Now we have everything in place to define the representations we’re interested in. For any partition $\lambda$, the Specht module $S^\lambda$ is the submodule of the Young tabloid module $M^\lambda$ spanned by the polytabloids $e_t$ where $t$ runs over the Young tableaux $t$ of shape $\lambda$.

To see that the subspace spanned by the polytabloids is a submodule, we must see that it’s invariant under the action of $S_n$. We can use our relations to check this. Indeed, if $e_t$ is a polytabloid, then $\pi e_t=e_{\pi t}$ is another polytabloid, so the subspace spanned by the polytabloids is invariant under the action of $S_n$.

The most important fact about the Specht modules is that they’re cyclic. That is, we can generate one just by starting with a single vector and hitting it with all the elements in the group algebra $\mathbb{C}[S_n]$. Not all of the resulting vectors will be different, but among them we’ll get the whole Specht module. The term “cyclic” comes from group theory, where the cyclic groups are those from modular arithmetic, like $\mathbb{Z}_n=\mathbb{Z}/n\mathbb{Z}$. Many integers give the same residue class modulo $n$, but every residue class comes from some integer.

Anyway, in the case of Specht modules, we will show that the action of $S_n$ can take one vector and give a whole basis for $S^\lambda$. Then any vector in the Specht module can be written as a sum of basis vectors, and thus as the action of some algebra element from $\mathbb{C}[S_n]$ on our starting vector. But which starting vector will we choose? Well, any polytabloid will do.

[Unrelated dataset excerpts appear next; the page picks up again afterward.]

Carbon fixation pathways in prokaryotes - Brenneria rubrifaciens
KEGG pathway brb00720
Organism: Brenneria rubrifaciens (Prokaryotes > Bacteria > Enterobacteria > Brenneria)
Class: Metabolism > Energy metabolism

Phosphate acetyltransferase-acetate kinase pathway, acetyl-CoA => acetate (module M00579, complete in this genome)
(1) Acetyl-CoA <=> Acetyl phosphate. Acetyl-CoA + Orthophosphate <=> CoA + Acetyl phosphate (R00230, EC 2.3.1.8). Catalysed by phosphate acetyltransferase: EH207_11860.
(2) Acetyl phosphate <=> Acetate. ATP + Acetate <=> ADP + Acetyl phosphate (R00315, EC 2.7.2.1). Catalysed by acetate kinase: EH207_11855.

Reductive citrate cycle (Arnon-Buchanan cycle) (module M00173, partly present)
(1) Acetyl-CoA => Pyruvate. 2 Reduced ferredoxin + Acetyl-CoA + CO2 + 2 H+ <=> 2 Oxidized ferredoxin + Pyruvate + CoA (R01196, EC 1.2.7.1). Catalysed by pyruvate-ferredoxin/flavodoxin oxidoreductase: nifJ (EH207_02955). Alternatively: Pyruvate + CoA + Oxidized flavodoxin <=> Acetyl-CoA + CO2 + Reduced flavodoxin (R10866, EC 1.2.8.1). Catalysed by pyruvate-ferredoxin/flavodoxin oxidoreductase: nifJ.
(2) Pyruvate => Phosphoenolpyruvate. ATP + Pyruvate + H2O <=> AMP + Phosphoenolpyruvate + Orthophosphate (R00199, EC 2.7.9.2). Catalysed by pyruvate, water dikinase: EH207_07405.
(3) Phosphoenolpyruvate => Oxaloacetate. Orthophosphate + Oxaloacetate <=> H2O + Phosphoenolpyruvate + CO2 (R00345, EC 4.1.1.31). Catalysed by phosphoenolpyruvate carboxylase: EH207_15245.
(4) Oxaloacetate => (S)-Malate. (S)-Malate + NAD+ <=> Oxaloacetate + NADH + H+ (R00342, EC 1.1.1.37). Catalysed by malate dehydrogenase: EH207_02320.
(5) (S)-Malate <=> Fumarate. (S)-Malate <=> Fumarate + H2O (R01082, EC 4.2.1.2). Catalysed by fumarate hydratase, class I: EH207_03265; fumarate hydratase, class II: fumC (EH207_08865).
(6) Fumarate <=> Succinate. Quinone + Succinate <=> Hydroquinone + Fumarate (R02164, EC 1.3.5.1). Catalysed by succinate dehydrogenase flavoprotein subunit: EH207_05570; succinate dehydrogenase iron-sulfur subunit: EH207_05575; succinate dehydrogenase cytochrome b subunit: EH207_05560; succinate dehydrogenase membrane anchor subunit: EH207_05565; succinate dehydrogenase flavoprotein subunit: EH207_15030; succinate dehydrogenase iron-sulfur subunit: EH207_15035; succinate dehydrogenase subunit C: frdC (EH207_15040); succinate dehydrogenase subunit D: frdD (EH207_15045). Alternatively: Succinate + NAD+ <=> Fumarate + NADH + H+ (R00402, EC 1.3.1.6). Catalysed by fumarate reductase (NADH): EH207_08070.
(7) Succinate => Succinyl-CoA. ATP + Succinate + CoA <=> ADP + Orthophosphate + Succinyl-CoA (R00405, EC 6.2.1.5). Catalysed by succinyl-CoA synthetase alpha subunit: sucD (EH207_05595); succinyl-CoA synthetase beta subunit: EH207_05590.
(8) Succinyl-CoA => 2-Oxoglutarate. Reaction R01197. No gene of this genome is placed on this step.
(9) 2-Oxoglutarate => Isocitrate. Isocitrate + NADP+ <=> 2-Oxoglutarate + CO2 + NADPH + H+ (R00267, EC 1.1.1.42). Catalysed by isocitrate dehydrogenase: EH207_09555.
(10) Isocitrate => cis-Aconitate. Isocitrate <=> cis-Aconitate + H2O (R01900, EC 4.2.1.3). Catalysed by aconitate hydratase 2 / 2-methylisocitrate dehydratase: acnB (EH207_13995); aconitate hydratase A / 2-methylisocitrate dehydratase: acnA (EH207_07965).
(11) cis-Aconitate => Citrate. Citrate <=> cis-Aconitate + H2O (R01325, EC 4.2.1.3). Catalysed by aconitate hydratase 2 / 2-methylisocitrate dehydratase: acnB; aconitate hydratase A / 2-methylisocitrate dehydratase: acnA.
(12) Citrate => (3S)-Citryl-CoA. Reaction R01322. No gene of this genome is placed on this step.
(13) (3S)-Citryl-CoA => Oxaloacetate + Acetyl-CoA. Reaction R00354. No gene of this genome is placed on this step.

Further reactions
Acetyl-CoA => Malonyl-CoA. ATP + Acetyl-CoA + HCO3- <=> ADP + Orthophosphate + Malonyl-CoA (R00742, EC 6.4.1.2). Catalysed by acetyl-CoA carboxylase, biotin carboxylase subunit: accC (EH207_00960); acetyl-CoA carboxylase carboxyl transferase subunit alpha: accA (EH207_03825); acetyl-CoA carboxylase carboxyl transferase subunit beta: accD (EH207_11945); acetyl-CoA carboxylase biotin carboxyl carrier protein: EH207_00965.
Acetoacetyl-CoA => Acetyl-CoA. 2 Acetyl-CoA <=> CoA + Acetoacetyl-CoA (R00238, EC 2.3.1.9). Catalysed by acetyl-CoA C-acetyltransferase: EH207_03325, EH207_03345.
CO2 => Formate. CO2 + Hydrogen <=> Formate (R12754, EC 1.17.98.5). Catalysed by formate dehydrogenase (hydrogenase) / hydrogen-dependent carbon dioxide reductase: EH207_11485.
10-Formyltetrahydrofolate => 5,10-Methenyltetrahydrofolate. 5,10-Methenyltetrahydrofolate + H2O <=> 10-Formyltetrahydrofolate + H+ (R01655, EC 3.5.4.9). Catalysed by methylenetetrahydrofolate dehydrogenase (NADP+) / methenyltetrahydrofolate cyclohydrolase: folD (EH207_12315).
5,10-Methenyltetrahydrofolate => 5,10-Methylenetetrahydrofolate. 5,10-Methylenetetrahydrofolate + NADP+ <=> 5,10-Methenyltetrahydrofolate + NADPH (R01220, EC 1.5.1.5). Catalysed by methylenetetrahydrofolate dehydrogenase (NADP+) / methenyltetrahydrofolate cyclohydrolase: folD.
5,10-Methylenetetrahydrofolate => 5-Methyltetrahydrofolate. 5-Methyltetrahydrofolate + NAD+ <=> 5,10-Methylenetetrahydrofolate + NADH + H+ (R07168, EC 1.5.1.54). Catalysed by methylenetetrahydrofolate reductase (NADH): EH207_16640.
Acetate => Acetyl-CoA. ATP + Acetate + CoA <=> AMP + Diphosphate + Acetyl-CoA (R00235, EC 6.2.1.1). Catalysed by acetyl-CoA synthetase: acs (EH207_02890).

Modules complete in this genome
Phosphate acetyltransferase-acetate kinase pathway, acetyl-CoA => acetate (M00579)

Indeed, if $e_s$ and $e_t$ are polytabloids, then there is some (not unique!) permutation $\pi$ so that $t=\pi s$. But then $e_t=e_{\pi s}=\pi e_s$, and so $e_t$ is in the $S_n$-orbit of $e_s$. Thus starting with $e_s$ we can get to every vector in $S^\lambda$ by the action of $\mathbb{C}[S_n]$.

December 27, 2010 -

1. [...] « Previous | [...]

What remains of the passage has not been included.